Friday, August 7, 2015

On Finding Balance


I am on the road again this week.  Work sends me to Chicagoland, Indianapolis, and a great number of towns that I have to look up on the map.  

I'm going from school district to school district to help administrators, lunch ladies, secretaries, technology personnel, and whomsoever else needs it.  That means that I see a great range of situations and needs.  Sometimes, they just need me to point them in the right direction, and once I had to teach someone how use the shift key to make capital letters.  I see people who are so excited to use what I'm about to teach them and how much easier it will make their jobs, and I might turn around to a group of people who are resistant to change.  I could be patiently rewording an explanation on how they run daily processes.  I could have a group that understands computers well enough to pick up everything the first time.

In short, when I go onsite, it is a complete crap-shoot.  It's an interesting cross between adult education and customer service.  
And after most of a summer of these adventures, my boss and my boss’s boss have both checked in on me to make sure that I’m not burnt out. 

The answer that I’ve been giving them is “not yet.” 

However, I managed to schedule at least one social activity for every day that I was home last weekend, all before hitting the road once again.  That time was spent with good people and was time well spent, but it was that one more thing to do.  So not only did I need some time to decompress and have that “Me” time, but somewhere in there I also wanted to spend some time with my husband.  I am tired.

Finding that balance between work, social time, and rest is not something I have entirely figured out.  I have learned to tell Andy when I need to have some time alone.  I can turn down invitations.  I can take those small moments in between to breathe and let a great deal of things roll right off. 

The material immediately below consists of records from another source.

Automatic matches of the figure's words to Homo sapiens gene names (unchecked): KCND2, KCNIP2, IL1B, KCNAB1, MYH6, GATA4

Caption: The top two networks identified by Ingenuity Pathway Analysis based on qPCR-expression data were merged. Potential interactions between KCNAB1 and MYH6 (MHCα) or GATA factors were incorporated into the analysis and indicated by dashed black lines. Relative gene expression differences between the WT and KO groups are depicted by a colour gradient from green to red; green represents higher expression for WT, whereas red represents KO. ERK1/2, extracellular signal-regulated protein kinases 1 and 2; IL1, Interleukin-1; IL1B, Interleukin 1-Beta; IL6, Interleukin-6; KCND2, Kv4.2; KCNIP2, Kv Channel Interacting Protein 2; KCNAB1, Kv Beta 1.1; MYH6, Myosin heavy chain alpha; NFkB, Nuclear Factor Kappa-B; PI3K, Phosphoinositide-3-Kinase; PIK3R1, Phosphoinositide-3-Kinase Regulatory Subunit 1; Pka, cAMP-dependent Protein Kinase, Pkc, Protein Kinase C; RsK, Ribosomal Protein S6 Kinase.
Paper: Deletion of Kvβ1.1 subunit leads to electrical and haemodynamic changes causing cardiac hypertrophy in female murine hearts. Jared Tur, et al. Exp Physiol. ;101(4):494-508. PMC4827621, Figure 9
Pathway figure: Deletion of KvB1.1 subunit leads to electrical and haemodynamic changes causing cardiac hypertrophy in female murine hearts
SoxY-Thiocysteine-Sulfate (cpd36869) in ModelSEED biochemistry

formula C3H5NO4R2S3, charge 0; SMILES *[NH2+][C@@H](CSSS(=O)(=O)[O-])C(*)=O

Synonyms: a [SoxY protein]-S-sulfosulfanyl-L-cysteine

MetaCyc SoxY-Thiocysteine-Sulfate

Formed in:
- 3 H2O + 6 Cytochromes-C-Oxidized + SoxY-S-S-Thiocysteine <=> 7 H+ + 6 Cytochromes-C-Reduced + SoxY-Thiocysteine-Sulfate (rxn41674, EC 1.8.2.6)
- H2S2O3 + 2 Cytochromes-C-Oxidized + L-Cysteine-Desulfurases <=> 2 H+ + 2 Cytochromes-C-Reduced + SoxY-Thiocysteine-Sulfate (rxn45544)
Consumed in:
- H2O + SoxY-Thiocysteine-Sulfate <=> Sulfate + H+ + C15812 (rxn42821, EC 3.1.6.20)
[Gombos 2008] Gombos, L.; Kardos, J.; Patthy, A.; Medveczky, P.; Szilagyi, L.; Malnasi-Csizmadia, A.; Graf, L. Probing conformational plasticity of the activation domain of trypsin: the role of glycine hinges (2008), Biochemistry, 47, 1675-1684.
[Toyota 2007] Toyota, E.; Iyaguchi, D.; Sekizaki, H.; Itoh, K.; Tanizawa, K. Kinetic properties of three isoforms of trypsin isolated from the pyloric caeca of chum salmon (Oncorhynchus keta) (2007), Biol. Pharm. Bull., 30, 1648-1652.
[Wu 2008] Wu, Z.; Jiang, G.; Xiang, P.; Yang, D.; Wang, N. Purification and characterization of trypsin-like enzymes from North Pacific krill (Euphausia pacifica) (2008), Biotechnol. Lett., 30, 67-72.
[Klomklao 2006b] Klomklao, S.; Benjakul, S.; Visessanguan, W.; Kishimura, H.; Simpson, B.K.; Saeki, H. Trypsins from yellowfin tuna (Thunnus albacores) spleen: purification and characterization (2006), Comp. Biochem. Physiol. B Biochem. Mol. Biol., 144, 47-56.
[Kishimura 2007] Kishimura, H.; Klomklao, S.; Benjakul, S.; Chun, B. Characteristics of trypsin from the pyloric ceca of walleye pollock (Theragra chalcogramma) (2007), Food Chem., 106, 194-199.
[Lopes 2006] Lopes, A.R.; Juliano, M.A.; Marana, S.R.; Juliano, L.; Terra, W.R. Substrate specificity of insect trypsins and the role of their subsites in catalysis (2006), Insect Biochem. Mol. Biol., 36, 130-140.
[Klomklao 2007] Klomklao, S.; Benjakul, S.; Visessanguan, W.; Kishimura, H.; Simpson, B.K. 29 kDa trypsin from the pyloric ceca of Atlantic bonito (Sarda sarda): recovery and characterization (2007), J. Agric. Food Chem., 55, 4548-4553.
[Knecht 2007] Knecht, W.; Cottrell, G.S.; Amadesi, S.; Mohlin, J.; Skaregaerde, A.; Gedda, K.; Peterson, A.; Chapman, K.; Hollenberg, M.D.; Vergnolle, N.; Bunnett, N.W. Trypsin IV or mesotrypsin and p23 cleave protease-activated receptors 1 and 2 to induce inflammation and hyperalgesia (2007), J. Biol. Chem., 282, 26089-26100.
[Diaz-Mendoza 2007] Diaz-Mendoza, M.; Farinos, G.P.; Castanera, P.; Hernandez-Crespo, P.; Ortego, F. Proteolytic processing of native Cry1Ab toxin by midgut extracts and purified trypsins from the Mediterranean corn borer Sesamia nonagrioides (2007), J. Insect Physiol., 53, 428-435.
[Wang 2006] Wang, Y.; Luo, W.; Wartmann, T.; Halangk, W.; Sahin-Toth, M.; Reiser, G. Mesotrypsin, a brain trypsin, activates selectively proteinase-activated receptor-1, but not proteinase-activated receptor-2, in rat astrocytes (2006), J. Neurochem., 99, 759-769.
[Palsdottir 2007] Palsdottir, H.M.; Gudmundsdottir, A. Expression and purification of a cold-adapted group III trypsin in Escherichia coli (2007), Protein Expr. Purif., 51, 243-252.
[Jiang 2008] Jiang, C.; Bao, R.; Chen, Y. Expression, purification, crystallization and preliminary X-ray diffraction analysis of Sagittaria sagittifolia arrowhead protease inhibitor API-A in complex with bovine trypsin (2008), Acta Crystallogr. Sect. F, 64, 1060-1062.
[Hehemann 2008] Hehemann, J.H.; Redecke, L.; Murugaiyan, J.; von Bergen, M.; Betzel, C.; Saborowski, R. Autoproteolytic stability of a trypsin from the marine crab Cancer pagurus (2008), Biochem. Biophys. Res. Commun., 370, 566-571.
[Ohshima 2008] Ohshima, Y.; Suzuki, Y.; Nakatani, A.; Nohara, D. Refolding of fully reduced bovine pancreatic trypsin (2008), J. Biosci. Bioeng., 106, 345-349.
[Tubio 2009] Tubio, G.; Pico, G.A.; Nerli, B.B. Extraction of trypsin from bovine pancreas by applying polyethyleneglycol/sodium citrate aqueous two-phase systems (2009), J. Chromatogr. B, 877, 115-120.
[Bania 2008] Bania, J.; Kubiak, A.; Wojtachnio, K.; Polanowski, A. Pancreatic secretory trypsin inhibitor acts as an effective inhibitor of cysteine proteinases gingipains from Porphyromonas gingivalis (2008), J. Periodont. Res., 43, 232-236.
[Kiser 2009] Kiser, J.Z.; Post, M.; Wang, B.; Miyagi, M. Streptomyces erythraeus trypsin for proteomics applications (2009), J. Proteome Res., 8, 1810-1817.
[Sha 2009] Sha, H.; Ma, Q.; Jha, R.K. Trypsin is the culprit of multiple organ injury with severe acute pancreatitis (2009), Med. Hypotheses, 72, 180-182.
[Koistinen 2009] Koistinen, H.; Koistinen, R.; Zhang, W.M.; Valmu, L.; Stenman, U.H. Nexin-1 inhibits the activity of human brain trypsin (2009), Neuroscience, 160, 97-102.
[Marcuschi 2010] Marcuschi, M.; Esposito, T.S.; Machado, M.F.; Hirata, I.Y.; Machado, M.F.; Silva, M.V.; Carvalho, L.B.; Oliveira, V.; Bezerra, R.S. Purification, characterization and substrate specificity of a trypsin from the Amazonian fish tambaqui (Colossoma macropomum) (2010), Biochem. Biophys. Res. Commun., 396, 667-673.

And I have to.  What I stress out about more than anything is stressing out. Understandably, this gets very, very cyclical.  Stress happens, good stress and bad stress.  My body, like everyone else’s, is affected by stress.  My body is just a very particular kind of sensitive to some things, or maybe I’m just good at listening to it.  And I don’t bounce back well either.  This can be general aches and pains, trouble sitting/lying down, stomach pains, fecal leakage (leading to rash, sometimes), lack of energy, blood in the stool, and a number of other things.  And when I don’t listen to any of those, my body will give me a fever that means I need to sit my ass down for at least a day and do some serious sleeping.  And when I’ve been stressed enough, an abscess has been popping back up.  Yes, an abscess—when your colon leaks all over your abdominal cavity, they still happen every now and again. 

Alcohol stresses my body out.  Eating greasy food stresses my body out.  Eating acidic food can do it, too.  Trying to get into an exercise routine has been stressing my body out.  Not getting enough sleep definitely does it.  These and others can mean any of the aforementioned issues or all of them. 

So each time I’m invited to stay out longer than I know I should, I run through the potential consequences in my head—will it be too much?  Each time I’m out with friends and I’m offered a beer or a glass of wine, I run the mental calculation of whether I’m okay seeing blood in my stool again and the pain that comes with it.  Even when Andy and I want to spend some, **ahem**, time together, I have to run the system check to see if my body is up to it, considering that my symptomatically angry butt is close to other regions. 

And yet, sometimes it hurts me just as much to say no.  I want to be part of the group.  I want to be part of the activity and the story.  I have a fear of missing out.  This means that I say yes more often than I should. 

By no means am I trying to make anyone feel guilty or that my time with them is making me sick.  I don’t need all persons to second-guess every time that I say yes to attending an event (with the exception of Andy and my parents).  I do want understanding when I have to decline an invitation (not that I actively think anyone takes offense).  I would like you to trust me that if I say yes or no, I have weighed the options and consequences accordingly.

The rules keep on changing, as my body keeps on fluxing, but I’m doing the best I can to keep it going.  Work adds that extra curve-ball into everything to ensure that I don't get too bored.  I'm trying to let those stressful weeks roll off and let things go as soon as possible, even though I still feel all of those things.  Sometimes, that means I have to choose not to feel anxious, which, again, makes you anxious if you're not careful.